Die Antwort ist furchtbar einfach: Die privaten Haushalte der Welt und die Unternehmen der Welt zusammengenommen leben um genau 100 Billionen unter ihren Verhältnissen, denn die Welt insgesamt kann ja nicht mehr tun, als entsprechend ihren Verhältnissen zu leben, und andere Akteure gibt es einfach nicht.

Nun muss man nur eine einzige Frage beantworten, um zu einem fundierten Urteil über die Staatsschulden zu kommen. Haben die privaten Haushalte und die Unternehmen freiwillig gespart, also unter ihren Verhältnissen gelebt, oder hat der Staat sie dazu gezwungen?
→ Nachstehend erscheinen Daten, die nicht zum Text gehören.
One subsystem of Pichia pastoris GEM model (Ampholyt/ppa-yli-comparison), a genome-scale metabolic model of Komagataella pastoris: 6 reactions.

1. L-sorbitol dehydrogenase (L-sorbose-producing), EC 1.1.1.14
   NAD+ + L-Sorbitol <=> H+ + NADH + L-Sorbose  (cytosol)

2. D-sorbitol reductase, EC 1.1.1.19, 1.1.1.2, 1.1.1.21
   H+ + D-Glucose + NADPH <=> NADP + D-Sorbitol  (cytosol)

3. D-sorbitol dehydrogenase (D-fructose producing), EC 1.1.1.14, 1.1.1.15
   NAD+ + D-Sorbitol <=> H+ + NADH + D-Fructose  (cytosol)

4. hydroxyacylglutathione hydrolase, mitochondrial, EC 3.1.2.6
   H2O + (R)-S-Lactoylglutathione <=> H+ + Reduced glutathione + D-Lactate  (mitochondria)

5. (R,R)-butanediol dehydrogenase, EC 1.1.1.4
   NAD+ + BDOH <=> H+ + NADH + (R)-Acetoin  (cytosol)

6. Acetaldehyde condensation
   2 Acetaldehyde <=> (R)-Acetoin  (cytosol)

Subsystem: Alternate Carbon Metabolism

Auch die Antwort kann nicht umstritten sein: Niemand zwingt die Haushalte und die Unternehmen dazu, einen Teil ihrer Einnahmen nicht wieder auszugeben, sondern zur Bank oder auf die Kapitalmärkte zu tragen und auf eine Verzinsung zu warten. 

Wer aber freiwillig sein Geld auf den Kapitalmarkt trägt, erwartet offenbar, dass es dort Akteure gibt, die bereit sind, über ihre Verhältnisse zu leben, Kredite aufzunehmen, das aufgenommene Geld zu investieren und aus der Rendite der Investition Zinsen für die Sparer zu bezahlen. 

Wer jedoch sollte dieser Akteur im globalen Maßstab sein, wenn sowohl die privaten Unternehmen als auch die privaten Haushalte es vorziehen, auf der Sparerseite zu stehen?

Wenn der „Weckruf“ des IWF den Zeitgeist gegen sich hat, ist der Zeitgeist ein kluger Bursche (oder ein Mädel natürlich). Wer dagegen den Weckruf für zeitgemäß hält, der hat weder die Zeichen der Zeit noch fundamentale gesamtwirtschaftliche Logik verstanden. Dass man Letzteres sogar dem IWF vorwerfen muss, zeigt, dass man mit der herrschenden Lehre in der Ökonomik endgültig und vollständig brechen muss (wie hier geschehen).